Warum Salz im Boden ein wachsendes Problem ist
Salzhaltige Böden breiten sich weltweit aus, besonders in trockenen Mittelmeerregionen wie Marokko, wo diese Untersuchung durchgeführt wurde. Wenn Landwirtinnen und Landwirte brackiges Wasser zur Bewässerung nutzen, reichern sich Salze – vor allem Natrium und Chlorid – um die Pflanzenwurzeln an. Diese Anhäufung erschwert es den Pflanzen, Wasser aufzunehmen, stört ihre Nährstoffversorgung und schädigt langfristig die Bodenstruktur. Mit der Zeit können Felder so degradiert werden, dass Kulturen wie Hartweizen, ein Grundnahrungsmittel für Pasta, Couscous und Grieß, kaum noch wachsen. Da Prognosen zeigen, dass bis zur Mitte des Jahrhunderts bis zu die Hälfte der Ackerflächen von Salzwasser betroffen sein könnte, ist es dringend notwendig, Wege zu finden, Böden produktiv zu halten, ohne sich ausschließlich auf chemische Düngemittel zu verlassen.
Kompost als Bodenschutz testen
Das Forschungsteam baute im Gewächshaus eine in Marokko weit verbreitete Hartweizensorte, genannt Faraj, in Töpfen mit schluff-tonigem Boden an, der aus einer salzgefährdeten Gegend in der Nähe von Rabat stammte. Sie steuerten vier Salzstufen im Bewässerungswasser – von nahezu frisch bis stark salzhaltig – und kombinierten diese mit vier Kompostdosierungen: keine, gering, mittel und hoch. Der Kompost stammte aus pflanzenbasiertem Grünabfall, der aerob zersetzt und ausgereift war, ähnlich dem, was aus städtischen Parks oder Ernterückständen hergestellt werden könnte. Über die gesamte Wachstumsperiode verfolgten sie, wie der Kompost die Bodeneigenschaften, das Pflanzenwachstum (Höhe und Blattanzahl), die photosynthetische Gesundheit (über Chlorophyllfluoreszenz) und den Endertrag, einschließlich Körner und Stroh, veränderte.
Gesünderer Boden unter Stress
Allein die salzhaltige Bewässerung trieb den Boden in die falsche Richtung: Leitfähigkeit und Natriumgehalt stiegen, während organische Substanz und einige Nährstoffe abnahmen und der Boden alkalischer wurde.
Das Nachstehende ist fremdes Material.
Pavir.9NG633000, Pavir.3KG082800, Pavir.J555800, Pavir.J529300, Pavir.5KG654800, Pavir.3KG477800, Pavir.3KG059500, Pavir.8KG001800, Pavir.J376300, Pavir.2NG016700, Pavir.7NG028500, Pavir.2KG573800, Pavir.3KG078400, Pavir.5KG146500, Pavir.8KG367200, Pavir.8KG214000, Pavir.8NG032200, Pavir.2NG429100, Pavir.1NG024100, Pavir.6NG333500, Pavir.9KG620100, Pavir.4KG172700, Pavir.6NG188600, Pavir.5NG496900, Pavir.9NG373500,
Pavir.5KG452200, Pavir.1KG194500, Pavir.1KG232700, Pavir.2KG018000, Pavir.J178300, Pavir.5KG006000, Pavir.1NG321400, Pavir.J493500, Pavir.5KG580600, Pavir.6KG282300, Pavir.1NG346200, Pavir.3KG087800, Pavir.J601000, Pavir.9KG031600, Pavir.1KG037100, Pavir.5KG624300, Pavir.2KG136400, Pavir.9NG307600, Pavir.7KG227700, Pavir.4NG236700, Pavir.5KG076500, Pavir.2NG022000, Pavir.5KG209500, Pavir.6NG088200, Pavir.7NG010600,
Pavir.9NG241200, Pavir.1NG560100, Pavir.2NG487400, Pavir.2NG396400, Pavir.4NG344400, Pavir.4KG386300, Pavir.1KG013100, Pavir.9KG412800, Pavir.9NG051200, Pavir.5NG302300, Pavir.2KG163700, Pavir.5NG342200, Pavir.3NG311300, Pavir.2KG188100, Pavir.4NG071300, Pavir.7NG270200, Pavir.1KG179300, Pavir.7NG294000, Pavir.2KG346800, Pavir.8NG063500, Pavir.2NG552300, Pavir.6KG030600, Pavir.9NG233000, Pavir.8NG256000, Pavir.2KG143100,
Pavir.6KG277000, Pavir.2KG132100, Pavir.7NG238100, Pavir.9NG005700, Pavir.2NG158500, Pavir.8KG269700, Pavir.1KG136400, Pavir.6NG065600, Pavir.5KG389600, Pavir.3KG118900, Pavir.1NG217600, Pavir.1NG554900, Pavir.6KG197900, Pavir.1NG350600, Pavir.9KG044100, Pavir.8KG069500, Pavir.5KG304700, Pavir.7KG016700, Pavir.1KG255900, Pavir.5KG603100, Pavir.1KG242200, Pavir.2KG088300, Pavir.2KG451900, Pavir.2NG067000, Pavir.J462400,
Pavir.8NG101300, Pavir.7KG402700, Pavir.1NG402700, Pavir.6KG394800, Pavir.9NG824300, Pavir.1KG010100, Pavir.1KG111800, Pavir.9NG458400, Pavir.7KG322100, Pavir.9NG257700, Pavir.1NG198300, Pavir.9KG307300, Pavir.2KG001500, Pavir.3KG097100, Pavir.8NG275600, Pavir.5NG224900, Pavir.4KG032900, Pavir.7KG090900, Pavir.5KG475900, Pavir.4NG004700, Pavir.8KG357300, Pavir.9NG513600, Pavir.8KG169900, Pavir.6KG245600, Pavir.J020800,
Pavir.3KG551300, Pavir.9KG341300, Pavir.2NG488400, Pavir.2KG322000, Pavir.5KG280700, Pavir.8KG132700, Pavir.6KG156100, Pavir.1KG171100, Pavir.9KG284600, Pavir.5KG520000, Pavir.6KG137000, Pavir.7NG272000, Pavir.2KG033000, Pavir.8NG183000, Pavir.9NG060200, Pavir.6KG106100, Pavir.3NG123600, Pavir.3NG184300, Pavir.2KG330200, Pavir.7NG220000, Pavir.5NG599000, Pavir.7KG248100, Pavir.9NG186800, Pavir.2KG034700, Pavir.6NG312800,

Die Zugabe von Kompost, besonders in hoher Menge, kehrte viele dieser Trends um. Organische Substanz und Gesamtheit des Stickstoffs nahmen zu, und wichtige Nährstoffe wie Phosphor, Kalium, Calcium und Magnesium wurden besser verfügbar. Bei mittlerer Salzbelastung stiegen Kalium und Calcium um etwa ein Viertel gegenüber unbehandeltem Boden. Kompost half außerdem, den pH-Wert näher an neutral zu halten und verringerte die Natrium-Anreicherung um nahezu ein Viertel bei bestimmten Salzstufen. Kurz gesagt verhielt sich der mit Kompost versorgte Boden eher wie ein lebender Schwamm und Nährstoffspeicher, selbst wenn er regelmäßig mit salzigem Wasser bewässert wurde.
Stärkere Pflanzen und größere Ernten
Diese Bodenveränderungen führten zu gesünderem Weizen. Mit steigenden Salzgehalten im Wasser wurden Pflanzen ohne Kompost kürzer, hatten weniger Blätter und zeigten Stresszeichen in ihrer photosynthetischen Leistungsfähigkeit. Mit Kompost blieben die Pflanzen über alle Salzstufen hinweg größer, blattreicher und photosynthetisch effizienter. Bei der höchsten Kompostdosis stieg die Pflanzenhöhe um bis zu 48 %, die Blattzahl um bis zu 40 % und ein gängiges Maß für Blattvitalität verbesserte sich um nahezu 20 % im Vergleich zu null Kompost. Auch die Erträge profitierten: Die Kornproduktion nahm bei niedriger Salinität moderat zu, bei mäßigem Salzstress jedoch deutlich stärker – an einer der höheren Salzstufen um mehr als 30 % –, während Kornfüllung, Ährenlänge und Strohertrag in den kompostbehandelten Töpfen alle besser waren. Selbst unter sehr salzhaltigen Bedingungen milderte Kompost die Schäden ab, auch wenn er die Erträge nicht vollständig wiederherstellen konnte. 
Was das für Landwirtinnen, Landwirte und Ernährungssicherheit bedeutet
Für Laien ist die Kernbotschaft klar: Grünabfälle zu Kompost zu verarbeiten kann Boden und Weizen teilweise gegen das zunehmende Problem salzhaltigen Bewässerungswassers „panzern“. Der Kompost verbessert Bodenstruktur und Nährstoffhaushalt, hilft schädliche Salze von den Wurzeln fernzuhalten und hält Pflanzen grüner und produktiver, vor allem bei moderaten Salzgehalten statt extremen. Während Kompost allein Pflanzen bei sehr hoher Salzbelastung nicht retten kann und die Versuche in Töpfen statt auf Feldparzellen durchgeführt wurden, deuten die Ergebnisse auf ein praktisches, nachhaltiges Instrument hin, das Landwirte mit salztoleranten Weizensorten und verbessertem Wassermanagement kombinieren können. In einer Zukunft, in der sowohl Wasserknappheit als auch Bodensalinisierung zunehmen, könnte eine solche zirkuläre Nutzung organischer Abfälle dazu beitragen, in gefährdeten Regionen weiter Brot auf den Tisch zu bringen.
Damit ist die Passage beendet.